_AIM OF THE EXERCISE_
Retype exactly the lines that run from the start of the data to the line holding "Identifier: 12.3.2.1.1.1", including both, and only those.

(Records excerpted from a collection)
# Cyanoamino acid metabolism - Blastococcus saxobsidens
KEGG pathway bsd00460
Organism: Blastococcus saxobsidens (Prokaryotes > Bacteria > Actinomycetota > Blastococcus)
Class: Metabolism > Metabolism of other amino acids

[Reactions]
- L-Asparagine => L-Aspartate. L-Asparagine + H2O <=> L-Aspartate + Ammonia (R00485, EC 3.5.1.1). Catalysed by L-asparaginase: ansA (BLASA_3116).
- Glycine <=> L-Serine. 5,10-Methylenetetrahydrofolate + Glycine + H2O <=> Tetrahydrofolate + L-Serine (R00945, EC 2.1.2.1). Catalysed by glycine hydroxymethyltransferase: glyA (BLASA_3927).
developmental cardiac valvular defect
Mus musculus, Rat Genome Database disease ontology annotations

A physical disorder that has material basis in homozygous or compound heterozygous mutation in the PLD1 gene on chromosome 3q26.

Identifier: DOID:0080633
Synonyms: cardiac valvular dysplasia 1; CVDP1; PLD1-related condition; PLD1-RELATED DISORDERS
Parent terms: is a Cardiac Valvular Dysplasia
Evidence codes: ISO sequence orthology

Genes annotated directly (2):
- Pld1 (phospholipase D1): ISO from OMIM; ISO from ClinVar PMID:16199547
- Mthfd1 (methylenetetrahydrofolate dehydrogenase (NADP+ dependent), methenyltetrahydrofolate cyclohydrolase, formyltetrahydrofolate synthase): susceptibility, ISO PMID:18767138
Organism: Chlamydomonas reinhardtii
Source: MapMan bin assignment (PLAZA 5.0)

Component (1):
- CHLRE_16g673150v5 (uncharacterized protein)

Component (1):
CHLRE_06g264400v5

Component HOS15 (1):
CHLRE_12g527500v5

MapMan bin: Chromatin organisation > post-translational histone modification > histone deacetylation > HD1 histone deacetylase family > class-I histone deacetylase activities > HDA9-PWR deacetylation complex
Identifier: 12.3.2.1.1.1
Parent terms: is a Chromatin organisation > post-translational histone modification > histone deacetylation > HD1 histone deacetylase family > class-I histone deacetylase activities
Child terms with annotated genes: Chromatin organisation > post-translational histone modification > histone deacetylation > HD1 histone deacetylase family > class-I histone deacetylase activities > HDA9-PWR deacetylation complex > deacetylase component HDA9 (1); Chromatin organisation > post-translational histone modification > histone deacetylation > HD1 histone deacetylase family > class-I histone deacetylase activities > HDA9-PWR deacetylation complex > component PWR (1); Chromatin organisation > post-translational histone modification > histone deacetylation > HD1 histone deacetylase family > class-I histone deacetylase activities > HDA9-PWR deacetylation complex > component HOS15 (1)
Lysine degradation - Cellvibrio japonicus
KEGG pathway cja00310
Organism: Cellvibrio japonicus (Prokaryotes > Bacteria > other Gammaproteobacteria > Cellvibrio)
Class: Metabolism > Amino acid metabolism

Reactions:
  5-Oxopentanoate <=> Glutarate. 5-Oxopentanoate + NAD+ + H2O <=> Glutarate + NADH + H+ (R02401, EC 1.2.1.20). Catalysed by succinate-semialdehyde dehydrogenase / glutarate-semialdehyde dehydrogenase: gabD (CJA_2087).
  (R)-2-Hydroxyglutarate <=> 2-Oxoglutarate (R13036, EC 1.1.-.-). Catalysed by (R)-2-hydroxyglutarate dehydrogenase: CJA_2599.
  [Dihydrolipoyllysine-residue succinyltransferase] S-glutaryldihydrolipoyllysine => Glutaryl-CoA. Glutaryl-CoA + Enzyme N6-(dihydrolipoyl)lysine <=> CoA + [Dihydrolipoyllysine-residue succinyltransferase] S-glutaryldihydrolipoyllysine (R02571, EC 2.3.1.61). Catalysed by 2-oxoglutarate dehydrogenase E2 component (dihydrolipoamide succinyltransferase): sucB (CJA_1506).
  Enzyme N6-(dihydrolipoyl)lysine => Enzyme N6-(lipoyl)lysine. Enzyme N6-(dihydrolipoyl)lysine + NAD+ <=> Enzyme N6-(lipoyl)lysine + NADH + H+ (R07618, EC 1.8.1.4). Catalysed by dihydrolipoyl dehydrogenase: CJA_1507, CJA_3573.
* ENO2 (100676421): LOW QUALITY PROTEIN: gamma-enolase [K01689; EC 4.2.1.11]
* FMN2 (100654415): formin-2 [K02184]
* DAAM2 (100668870): LOW QUALITY PROTEIN: disheveled-associated activator of morphogenesis 2 [K04512]
* DAAM1 (100670420): disheveled-associated activator of morphogenesis 1 [K04512]
* THBS3 (100657841): thrombospondin-3 isoform X2 [K04659]
* COMP (100667600): cartilage oligomeric matrix protein [K04659]
* THBS4 (100673862): thrombospondin-4 [K04659]
* THBS2 (100677407): thrombospondin-2 [K04659]
* DCN (100658075): decorin [K04660]
* LAMA1 (100672596): laminin subunit alpha-1 [K05637]
* LAMA2 (100677404): laminin subunit alpha-2 [K05637]
* ACTB (100654618): actin, cytoplasmic 1 [K05692]
* ACTG1 (100670743): actin, cytoplasmic 2 [K05692]
* VCL (100654211): vinculin [K05700]
* FN1 (100667853): fibronectin isoform X8 [K05717]
* ITGB1 (100664978): integrin beta-1 isoform X1 [K05719]
* MYL1 (100670406): myosin light chain 1/3, skeletal muscle isoform isoform X1 [K05738]
* DIAPH1 (100662066): protein diaphanous homolog 1 isoform X1 [K05740]
* DIAPH2 (100661482): protein diaphanous homolog 2 isoform X5 [K05741]
* DIAPH3 (100660202): protein diaphanous homolog 3 [K05745]
* TNNC1 (100660968): troponin C, slow skeletal and cardiac muscles isoform X1 [K05865]
* SPTAN1 (100676779): spectrin alpha chain, non-erythrocytic 1 isoform X1 [K06114]
* SPTBN1 (100658604): spectrin beta chain, non-erythrocytic 1 isoform X2 [K06115]
* SPTBN5 (100674553): LOW QUALITY PROTEIN: spectrin beta chain, non-erythrocytic 5 [K06115]
* SPTBN4 (104846982): spectrin beta chain, non-erythrocytic 4 [K06115]
* COL1A2 (100668620): collagen alpha-2(I) chain [K06236]
* COL1A1 (100671297): LOW QUALITY PROTEIN: collagen alpha-1(I) chain [K06236]
* COL4A3 (100664111): collagen alpha-3(IV) chain [K06237]
* COL4A4 (100664398): collagen alpha-4(IV) chain [K06237]
* COL4A5 (100667607): collagen alpha-5(IV) chain [K06237]
* COL4A6 (100667893): collagen alpha-6(IV) chain [K06237]
* COL4A1 (100677472): collagen alpha-1(IV) chain [K06237]
* COL4A2 (100677754): LOW QUALITY PROTEIN: collagen alpha-2(IV) chain [K06237]
* COL6A3 (100655197): collagen alpha-3(VI) chain isoform X1 [K06238]
* COL6A2 (100662988): collagen alpha-2(VI) chain [K06238]
* COL6A1 (100663273): collagen alpha-1(VI) chain [K06238]
* 100664786: LOW QUALITY PROTEIN: collagen alpha-4(VI) chain-like [K06238]
* COL6A5 (100665075): LOW QUALITY PROTEIN: collagen alpha-5(VI) chain [K06238]
* COL6A6 (100665360): collagen alpha-6(VI) chain [K06238]
* AGRN (100661357): agrin [K06254]
* HSPG2 (100668646): LOW QUALITY PROTEIN: basement membrane-specific heparan sulfate proteoglycan core protein [K06255]
* SDC1 (100664829): syndecan-1 [K06257]
* DAG1 (100675937): dystroglycan [K06265]
* TLN2 (100662514): LOW QUALITY PROTEIN: talin-2 [K06271]
* TLN1 (100666245): talin-1 [K06271]
* ITGA2B (100654429): LOW QUALITY PROTEIN: integrin alpha-IIb [K06476]
* ITGA1 (100674420): integrin alpha-1 [K06480]
* ITGA2 (100674705): integrin alpha-2 [K06481]
* ITGA3 (100671578): LOW QUALITY PROTEIN: integrin alpha-3 [K06482]
* ITGA4 (100674409): integrin alpha-4 [K06483]
* ITGA5 (100676951): integrin alpha-5 [K06484]
* ITGA6 (100661035): integrin alpha-6 isoform X1 [K06485]
* ITGAV (100671252): integrin alpha-V isoform X1 [K06487]
* ITGB3 (100660405): integrin beta-3 isoform X1 [K06493]
* ITGB4 (100671877): LOW QUALITY PROTEIN: integrin beta-4 [K06525]
* ITGA7 (100665471): LOW QUALITY PROTEIN: integrin alpha-7 [K06583]
* ITGA8 (100674808): integrin alpha-8 [K06584]
* ITGA9 (100660884): LOW QUALITY PROTEIN: integrin alpha-9 [K06585]
* ITGA10 (100667832): LOW QUALITY PROTEIN: integrin alpha-10 [K06586]
* ITGA11 (100670461): integrin alpha-11 isoform X1 [K06587]
* ITGB5 (100676335): integrin beta-5 [K06588]
* ITGB6 (100664907): integrin beta-6 isoform X1 [K06589]
* ITGB7 (100661118): integrin beta-7 isoform X1 [K06590]
* ITGB8 (100661984): integrin beta-8 isoform X1 [K06591]
* VCAN (100669178): versican core protein isoform X1 [K06793]
* FBN1 (100675136): fibrillin-1 [K06825]
* NID1 (100665035): nidogen-1 [K06826]
* NID2 (100675648): nidogen-2 [K06826]
* DSG2 (100657228): desmoglein-2 [K07597]
* DSC2 (100675918): desmocollin-2 isoform X1 [K07601]
* VIM (100672039): vimentin [K07606]
* DES (100659222): desmin isoform X2 [K07610]
* LMNB1 (100655316): lamin-B1 [K07611]
* LMNB2 (100657976): lamin-B2 [K07611]
* BGN (100669333): biglycan [K08118]
* COL9A1 (100668022): collagen alpha-1(IX) chain isoform X1 [K08131]
* COL9A2 (100671962): collagen alpha-2(IX) chain [K08131]
* COL9A3 (100675250): LOW QUALITY PROTEIN: collagen alpha-3(IX) chain [K08131]
* CAPN3 (100667912): calpain-3 [K08573; EC 3.4.22.54]
* ANK2 (104845944): ankyrin-2 isoform X1 [K09255]
* ANK3 (100668244): LOW QUALITY PROTEIN: ankyrin-3 [K09259]
* TPM3 (100674827): tropomyosin alpha-3 chain isoform X1 [K09290]
* CSRP3 (100666259): cysteine and glycine-rich protein 3 [K09377]
* CSRP2 (100672200): cysteine and glycine-rich protein 2 [K09377]
* CSRP1 (100672614): cysteine and glycine-rich protein 1 [K09377]
* JUP (100666092): junction plakoglobin [K10056]
* MYH14 (100655811): myosin-14 isoform X1 [K10352]
* MYH11 (100668402): myosin-11 [K10352]
* MYH10 (100668846): myosin-10 [K10352]
* MYH9 (100671983): LOW QUALITY PROTEIN: myosin-9 [K10352]
* ACTA1 (100661558): actin, alpha skeletal muscle [K10354]
* CAPZA3 (100655804): F-actin-capping protein subunit alpha-3 [K10364]
* CAPZA2 (100662090): F-actin-capping protein subunit alpha-2 [K10364]
* CAPZA1 (100673761): F-actin-capping protein subunit alpha-1 [K10364]
A KEGG organism pathway
Organism: Candidatus Uabimicrobium helgolandensis (Prokaryotes > Bacteria > Planctomycetota > Uabimicrobium)

[Genes]
UABHE_000029: 16S ribosomal RNA [K01977]
UABHE_002786: 16S ribosomal RNA [K01977]
UABHE_002792: 16S ribosomal RNA [K01977]
UABHE_005390: 16S ribosomal RNA [K01977]
UABHE_000030: 23S ribosomal RNA [K01980]
UABHE_002785: 23S ribosomal RNA [K01980]
UABHE_002791: 23S ribosomal RNA [K01980]
UABHE_005389: 23S ribosomal RNA [K01980]
UABHE_002472: 30S ribosomal protein S1 [K02945]
rpsB (UABHE_005821): (GenBank) 30S ribosomal protein S2 [K02967]
rpsC (UABHE_000453): (GenBank) 30S ribosomal protein S3 [K02982]
rpsD (UABHE_000434): (GenBank) 30S ribosomal protein S4 [K02986]
rpsE (UABHE_000442): (GenBank) 30S ribosomal protein S5 [K02988]
rpsF (UABHE_002603): (GenBank) 30S ribosomal protein S6 [K02990]
rpsG (UABHE_000461): (GenBank) 30S ribosomal protein S7 [K02992]
rpsH (UABHE_000445): (GenBank) 30S ribosomal protein S8 [K02994]
rpsI (UABHE_005297): (GenBank) 30S ribosomal protein S9 [K02996]
rpsJ (UABHE_000459): (GenBank) 30S ribosomal protein S10 [K02946]
rpsK (UABHE_000435): (GenBank) 30S ribosomal protein S11 [K02948]
rpsL (UABHE_000462): (GenBank) 30S ribosomal protein S12 [K02950]
rpsM (UABHE_000436): (GenBank) 30S ribosomal protein S13 [K02952]
UABHE_000446: type Z 30S ribosomal protein S14 [K02954]
rpsO (UABHE_005722): (GenBank) 30S ribosomal protein S15 [K02956]
rpsP (UABHE_004033): (GenBank) 30S ribosomal protein S16 [K02959]
rpsQ (UABHE_000450): (GenBank) 30S ribosomal protein S17 [K02961]
rpsR (UABHE_005494): (GenBank) 30S ribosomal protein S18 [K02963]
rpsS (UABHE_000455): (GenBank) 30S ribosomal protein S19 [K02965]
rpsT (UABHE_001895): (GenBank) 30S ribosomal protein S20 [K02968]
rpsU (UABHE_001861): (GenBank) 30S ribosomal protein S21 [K02970]
UABHE_001751: 30S ribosomal protein THX [K19033]
rplA (UABHE_000467): (GenBank) 50S ribosomal protein L1 [K02863]
rplB (UABHE_000456): (GenBank) 50S ribosomal protein L2 [K02886]
rplC (UABHE_004154): (GenBank) 50S ribosomal protein L3 [K02906]
rplD (UABHE_000458): (GenBank) 50S ribosomal protein L4 [K02926]
rplE (UABHE_000447): (GenBank) 50S ribosomal protein L5 [K02931]
rplF (UABHE_000444): (GenBank) 50S ribosomal protein L6 [K02933]
rplI (UABHE_002605): (GenBank) 50S ribosomal protein L9 [K02939]
rplJ (UABHE_000466): (GenBank) 50S ribosomal protein L10 [K02864]
rplK (UABHE_000468): (GenBank) 50S ribosomal protein L11 [K02867]
rplL (UABHE_000465): (GenBank) 50S ribosomal protein L7/L12 [K02935]
rplM (UABHE_005298): (GenBank) 50S ribosomal protein L13 [K02871]
rplN (UABHE_000449): (GenBank) 50S ribosomal protein L14 [K02874]
rplO (UABHE_000441): (GenBank) 50S ribosomal protein L15 [K02876]
rplP (UABHE_000452): (GenBank) 50S ribosomal protein L16 [K02878]
rplQ (UABHE_000432): (GenBank) 50S ribosomal protein L17 [K02879]
rplR (UABHE_000443): (GenBank) 50S ribosomal protein L18 [K02881]
rplS (UABHE_005478): (GenBank) 50S ribosomal protein L19 [K02884]
rplT (UABHE_005550): (GenBank) 50S ribosomal protein L20 [K02887]
rplU (UABHE_003143): (GenBank) 50S ribosomal protein L21 [K02888]
rplV (UABHE_000454): (GenBank) 50S ribosomal protein L22 [K02890]
rplW (UABHE_000457): (GenBank) 50S ribosomal protein L23 [K02892]
rplX (UABHE_000448): (GenBank) 50S ribosomal protein L24 [K02895]
UABHE_002601: 50S ribosomal protein L25 [K02897]
rpmA (UABHE_003144): (GenBank) 50S ribosomal protein L27 [K02899]
rpmB (UABHE_002715): (GenBank) 50S ribosomal protein L28 [K02902]
rpmC (UABHE_000451): (GenBank) 50S ribosomal protein L29 [K02904]
UABHE_001822: type B 50S ribosomal protein L31 [K02909]
rpmF (UABHE_002616): (GenBank) 50S ribosomal protein L32 [K02911]
rpmG (UABHE_000319): (GenBank) 50S ribosomal protein L33 [K02913]
UABHE_000971: 50S ribosomal protein L34 [K02914]
rpmI (UABHE_005551): (GenBank) 50S ribosomal protein L35 [K02916]
rpmJ (UABHE_000437): (GenBank) 50S ribosomal protein L36 [K02919]

This pathway is Ribosome - Candidatus Uabimicrobium helgolandensis.
KEGG pathway uhl03010
Class: Genetic Information Processing > Translation
Type IV secretion system in Chryseolinea soli KIS68-18

Genome GCF_003589925.1 (Bacteroidota); 3 of 18 orthologous groups present.

- VirB4, Type IV secretion system ATPase VirB4 (COG3451): D4L85_RS16155 (WP_119755264.1, 826 aa)
- VirD4, Type IV secretion/DNA transfer system ATPase VirD4/TraG/TraD (COG3505): D4L85_RS16185 (WP_119755270.1, 645 aa)
- TraF, Type IV secretion/DNA transfer system protease TraF (COG4959): D4L85_RS30130 (WP_119757841.1, 399 aa)
Not found in this genome: VirB1 (COG6031), VirB2 (COG3838), VirB3 (COG3702), VirB5 (COG6032), VirB6 (COG3704), VirB7 (COG6033), VirB8 (COG3736), VirB9 (COG3504), VirB10 (COG2948), VirB11 (COG0630), VirD2 (COG3843), VirJ (COG3946), TrbD (COG5268), TrbF (COG3701), TrbL (COG3846)
A KEGG organism pathway
Organism: Edaphobacter albus (Prokaryotes > Bacteria > Acidobacteriota > Edaphobacter)

## Reaction sequence 1
1) Ammonia => L-Glutamine. ATP + L-Glutamate + Ammonia <=> ADP + Orthophosphate + L-Glutamine (R00253, EC 6.3.1.2). Catalysed by glutamine synthetase: H7846_03350, H7846_08510.
2) L-Glutamine => Carbamoyl phosphate. 2 ATP + L-Glutamine + HCO3- + H2O <=> 2 ADP + Orthophosphate + L-Glutamate + Carbamoyl phosphate (R00575, EC 6.3.5.5). Catalysed by carbamoyl-phosphate synthase large subunit: carB (H7846_10890); carbamoyl-phosphate synthase small subunit: carA (H7846_10895).
3) Carbamoyl phosphate => L-Citrulline. Carbamoyl phosphate + L-Ornithine <=> Orthophosphate + L-Citrulline (R01398, EC 2.1.3.3). Catalysed by ornithine carbamoyltransferase: argF (H7846_11020).
4) L-Citrulline => N-(L-Arginino)succinate. ATP + L-Citrulline + L-Aspartate <=> AMP + Diphosphate + N-(L-Arginino)succinate (R01954, EC 6.3.4.5). Catalysed by argininosuccinate synthase: argG (H7846_13785).
5) N-(L-Arginino)succinate => L-Arginine. N-(L-Arginino)succinate <=> Fumarate + L-Arginine (R01086, EC 4.3.2.1). Catalysed by argininosuccinate lyase: argH (H7846_11025).
6) L-Arginine => CO2 + Ammonia. L-Arginine + 2 H2O <=> L-Ornithine + CO2 + 2 Ammonia (R13308, EC 3.5.3.27). Catalysed by arginine dihydrolase: H7846_10305, H7846_11500.

## Reaction sequence 2
1) L-Glutamate => N-Acetyl-L-glutamate. Acetyl-CoA + L-Glutamate <=> CoA + N-Acetyl-L-glutamate (R00259, EC 2.3.1.1). Catalysed by amino-acid N-acetyltransferase: H7846_11030; glutamate N-acetyltransferase / amino-acid N-acetyltransferase: argJ (H7846_10575).
2) N-Acetyl-L-glutamate => N-Acetyl-L-glutamate 5-phosphate. ATP + N-Acetyl-L-glutamate <=> ADP + N-Acetyl-L-glutamate 5-phosphate (R02649, EC 2.7.2.8). Catalysed by acetylglutamate kinase: argB (H7846_11010).
3) N-Acetyl-L-glutamate 5-phosphate => N-Acetyl-L-glutamate 5-semialdehyde. N-Acetyl-L-glutamate 5-semialdehyde + Orthophosphate + NADP+ <=> N-Acetyl-L-glutamate 5-phosphate + NADPH + H+ (R03443, EC 1.2.1.38). Catalysed by N-acetyl-gamma-glutamyl-phosphate reductase: argC (H7846_11005).
4) N-Acetyl-L-glutamate 5-semialdehyde => N-Acetylornithine. N-Acetylornithine + 2-Oxoglutarate <=> N-Acetyl-L-glutamate 5-semialdehyde + L-Glutamate (R02283, EC 2.6.1.11). Catalysed by acetylornithine/N-succinyldiaminopimelate aminotransferase: H7846_11015.
5) N-Acetylornithine <=> L-Ornithine. N-Acetylornithine + L-Glutamate <=> L-Ornithine + N-Acetyl-L-glutamate (R02282, EC 2.3.1.35). Catalysed by glutamate N-acetyltransferase / amino-acid N-acetyltransferase: argJ.

## Further reactions
L-Glutamate <=> Ammonia. L-Glutamate + NAD+ + H2O <=> 2-Oxoglutarate + Ammonia + NADH + H+ (R00243, EC 1.4.1.3). Catalysed by glutamate dehydrogenase (NAD(P)+): H7846_16625.
L-Glutamate <=> Ammonia. L-Glutamate + NADP+ + H2O <=> 2-Oxoglutarate + Ammonia + NADPH + H+ (R00248, EC 1.4.1.3, 1.4.1.4). Catalysed by glutamate dehydrogenase (NAD(P)+): H7846_16625; glutamate dehydrogenase (NADP+): gdhA (H7846_10465).
L-Glutamine => Ammonia. L-Glutamine + H2O <=> L-Glutamate + Ammonia (R00256, EC 3.5.1.2, 6.3.5.5). Catalysed by carbamoyl-phosphate synthase large subunit: carB; carbamoyl-phosphate synthase small subunit: carA; phosphoribosylformylglycinamidine synthase subunit PurQ / glutaminase: purQ (H7846_10660).
2-Oxoglutarate => L-Glutamate. L-Aspartate + 2-Oxoglutarate <=> Oxaloacetate + L-Glutamate (R00355, EC 2.6.1.1). Catalysed by aspartate aminotransferase: H7846_04615.

## Other genes on the map
H7846_00480: hypothetical protein [K05826]

This pathway is Arginine biosynthesis - Edaphobacter albus.
KEGG pathway edg00220
Class: Metabolism > Amino acid metabolism

## Modules complete in this genome
Ornithine biosynthesis, glutamate => ornithine (M00028)
Arginine biosynthesis, ornithine => arginine (M00844)
Ornithine-ammonia cycle (M00978)
Threonine biosynthesis from homoserine

Organism: Vigna unguiculata
Source: Plant Reactome R-VUN-1119262; GO: L-threonine biosynthetic process (GO:0009088)

Inferred computationally, by protein orthology, from the curated rice pathway; names of forms and residue numbers follow that pathway's proteins.

Parent pathway: Amino acid biosynthesis

Steps in order:

(1) homoserine kinase
Equation: homoserine + ATP => O-phospho-L-homoserine + ADP
Location: plastid stroma
Enzyme or catalyst: Vigun08g224200.v1.2 [cytosol], homoserine kinase activity (EC 2.7.1.39)
Where:
  homoserine = L-homoserine
Follows, from another pathway: homoserine dehydrogenase (in Homoserine biosynthesis)
Leads to: step 2

(2) threonine synthase
Equation: O-phospho-L-homoserine + H2O => Pi + L-Thr
Location: cytosol
Enzyme or catalyst: Homologues of threonine synthase (LOC_OS01G49890.1), threonine synthase activity (EC 4.2.3.1)
Where:
  L-Thr = L-threonine zwitterion
  Homologues of threonine synthase (LOC_OS01G49890.1) = any of Vigun05g271700.v1.2, Vigun03g395000.v1.2

Participating genes (3): Vigun03g395000.v1.2, Vigun05g271700.v1.2, Vigun08g224200.v1.2
Ligand: unc5cb
Organism: Danio rerio

Receptors in cell-cell communication lists:
flrt1b: listed by ConnectomeDB2025; inferred from the human pair; PMID 26633812
flrt3: listed by ConnectomeDB2025; inferred from the human pair; PMID 26633812
si:dkey-87k14.1: listed by ConnectomeDB2025; inferred from the human pair; PMID 26633812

_ANSWER_
# Cyanoamino acid metabolism - Blastococcus saxobsidens
KEGG pathway bsd00460
Organism: Blastococcus saxobsidens (Prokaryotes > Bacteria > Actinomycetota > Blastococcus)
Class: Metabolism > Metabolism of other amino acids

[Reactions]
- L-Asparagine => L-Aspartate. L-Asparagine + H2O <=> L-Aspartate + Ammonia (R00485, EC 3.5.1.1). Catalysed by L-asparaginase: ansA (BLASA_3116).
- Glycine <=> L-Serine. 5,10-Methylenetetrahydrofolate + Glycine + H2O <=> Tetrahydrofolate + L-Serine (R00945, EC 2.1.2.1). Catalysed by glycine hydroxymethyltransferase: glyA (BLASA_3927).
developmental cardiac valvular defect
Mus musculus, Rat Genome Database disease ontology annotations

A physical disorder that has material basis in homozygous or compound heterozygous mutation in the PLD1 gene on chromosome 3q26.

Identifier: DOID:0080633
Synonyms: cardiac valvular dysplasia 1; CVDP1; PLD1-related condition; PLD1-RELATED DISORDERS
Parent terms: is a Cardiac Valvular Dysplasia
Evidence codes: ISO sequence orthology

Genes annotated directly (2):
- Pld1 (phospholipase D1): ISO from OMIM; ISO from ClinVar PMID:16199547
- Mthfd1 (methylenetetrahydrofolate dehydrogenase (NADP+ dependent), methenyltetrahydrofolate cyclohydrolase, formyltetrahydrofolate synthase): susceptibility, ISO PMID:18767138
Organism: Chlamydomonas reinhardtii
Source: MapMan bin assignment (PLAZA 5.0)

Component (1):
- CHLRE_16g673150v5 (uncharacterized protein)

Component (1):
CHLRE_06g264400v5

Component HOS15 (1):
CHLRE_12g527500v5

MapMan bin: Chromatin organisation > post-translational histone modification > histone deacetylation > HD1 histone deacetylase family > class-I histone deacetylase activities > HDA9-PWR deacetylation complex
Identifier: 12.3.2.1.1.1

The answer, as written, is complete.